Data block section start
Column: Table_1.xlsx-LEPOARD_Syndrome-Gene_symbols
Caption: on ranked fold change values were extracted as NS and LS transcriptomic signatures (see **Supplementary Table S1**)  Click here for additional data file
Genes (406): CER1, CCL26, TAS2R14, LPCAT2, OR1N1, CDH11, PGAM1, DKK1, HP, MX2, SLC13A3, SLC16A4, KIT, CLIP4, OR52N5, EREG, CLDN10, HSPA2, TAS2R43, CYP3A7-CYP3A51P, PLPP1, FPGT-TNNI3K, GREM1, CTSH, TIMP3, OR1K1, HERC6, TNFRSF19, PHLDB2, SPRR2A, ZNF878, CAPN2, SEMA3C, PSMD5, SLC16A6, SERPINB8, RNF125, LAMA2, ITGA1, SALL2, SYT6, NMU, CASP9, AK5, KCNG3, CXCL16, COL12A1, PDGFRB, AHR, PCDHGA10, ANKRD1, DKK2, BEND3, ITGA4, AHNAK, PLCH1, PGAM4, IFNA7, OR2M5, RAB27B, CASP4, NELL2, IGFBP7, INSYN2B, RRAGD, FAP, COL1A2, TNFRSF10D, GPRC5B, ACBD7, SLITRK6, TRPC4, ENDOD1, MEIOC, GCOM1, HTRA1, TAFA4, CAV2, NEFL, ITGB6, CALD1, KRTAP2-3, PDE7B, PLP1, KIAA0408, SYT11, SLC7A8, UQCRH, KLF6, ZNF208, FBXO32, IDO1, NR2F2, MMP1, CES1, CTSK, SERPINB1, ZNF280D, COL6A1, MBNL1, RHOJ, TGM2, H2BC3, PLAU, ITGA2, HHLA1, LARGE2, TSPYL5, PMP22, TMEM256, RIN2, RIPOR2, PLBD1, PTGS2, COL1A1, PRRX1, GALNT5, PCDHGA5, ITGB3, C1orf21, ANGPT2, IL1B, ZNF521, SLC15A3, DHRS3, PTCH1, CXCL1, NPY1R, PRTG, RPEL1, ZYG11A, CPED1, ANXA1, FRAT2, NRP1, SERTAD4, ARID5B, TOX3, ZNF732, DAZL, SERPINE1, ITGAV, THBS1, ERBB3, TBC1D19, SMPDL3B, KIFAP3, GRIA3, NEDD4, SPANXN2, ADAM9, PCDHB5, CD99, CHRNA1, PLAAT5, DUSP6, NMNAT2, ITGA8, ITGA5, EPAS1, TGFB2, PAIP2B, ZNF680, LOX, ID1, APELA, GRK5, HAUS4, HIGD2A, TENT5B, CTH, QPCT, ZEB1, IL18, NT5E, DUSP4, PYGM, H3C1, SERPINB3, ITGA11, DPPA2, WNT5A, ENC1, SCGB3A2, SULF1, LYPLA1, PCDHGB5, FHIP1A, ACTG2, ARG2, CBLN1, MICAL2, RGS4, PMEL, PDGFC, CAV1, XG, TAS2R30, MMP14, ZNF560, PDCD1LG2, ADAM19, LRAT, DDR2, ACTN3, SNAI2, A2ML1, PWP2, PHLDA1, PCDHGB6, INHBA, GPC3, GREB1L, ACVR2B, CPT1C, ANTXR2, SRPX2, PRKCB, MFHAS1, LGALS1, QNG1, PRSS23, PXYLP1, FABP7, SLC27A2, CACNA2D2, PRDM14, SPP1, TNC, SACS, FAM162A, F2RL2, CCL2, ZHX2, DHFR, PDK3, IL13RA1, FRAS1, COL6A2, PDGFRA, ZNF736, TTC3, FN1, DSG3, THBS2, CFAP95, SLCO1A2, CR2, MMP13, RBP7, EDNRA, IGFBP3, TESK2, FOXI3, IER3, KRTAP27-1, CFH, MXRA5, LCP1, TMF1, COL3A1, OR2J1, LPAR3, DDX25, AMIGO2, H3C3, ZNF716, ZIC3, ATP10D, ROCK2, CD109, FIBIN, ARHGEF35, HOXB2, HAPLN1, GLIPR1, CD44, PRODH, FBN1, ANPEP, NLRP12, MEIS2, ACSM3, DDIT4, WLS, PRKCQ, IL6ST, HPDL, KCND2, TIMP2, NSUN7, EMP1, BGN, PIPOX, UGT8, SIX1, ARHGAP29, FLT3, ARHGDIB, HTR1D, SLC16A9, PHGR1, TGFBI, ADAM12, DYNLT3, RFTN2, MMP9, MBNL2, PLAT, CNMD, DEFB112, PRICKLE1, COL6A3, PRAMEF11, FRMD6, TM4SF1, VEGFD, FAM20A, AFP, SLIT2, LUM, RWDD2B, H2AC12, MYOF, ITPRID2, SRPX, NODAL, SLC2A12, CEP170, SOAT1, TOX, RND2, MT1G, NLRP2, CGNL1, LEF1, LTBP2, ENO2, ZNF528, GALNT12, SCNN1G, RGPD2, IFI16, CRIPTO, PLK2, HERC5, BICC1, COX7C, OR1E2, APH1B, H1-1, ST6GAL1, LAMA4, SYCP2L, RPS6KA3, OR4N5, JUN, RNF152, ALDOC, MEIS1, ECM1, H2AC14, SYN3, TLR4, UGT2B17, ARHGAP18, IGSF1, FGFR2, ANKRD36C, ATP8A2, DLX1, ZNG1B, IGFBP5, GBP1, CCDC160, CXCL8, DNAJC15, IFI30, SCNN1A, OTX2, CTSB, OR8I2, PPM1E, KIAA1549L, DOCK10, UTS2, PMEPA1, CPA4, PTX3, ZNF229, TNFRSF11A, SYTL5, MMP2, VRTN, LRRC17, OXCT1, SLC7A3, ADGRL4, TFPI, MYB, COL5A2, COCH, HEBP1, GPRC5A, POSTN, INSR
Data block section end
Exercise » The line containing "Caption: on ranked" marks the end: copy exactly every line from the top of the data above down to it, that line included.

Answer to the problem »
Column: Table_1.xlsx-LEPOARD_Syndrome-Gene_symbols
Caption: on ranked fold change values were extracted as NS and LS transcriptomic signatures (see **Supplementary Table S1**)  Click here for additional data file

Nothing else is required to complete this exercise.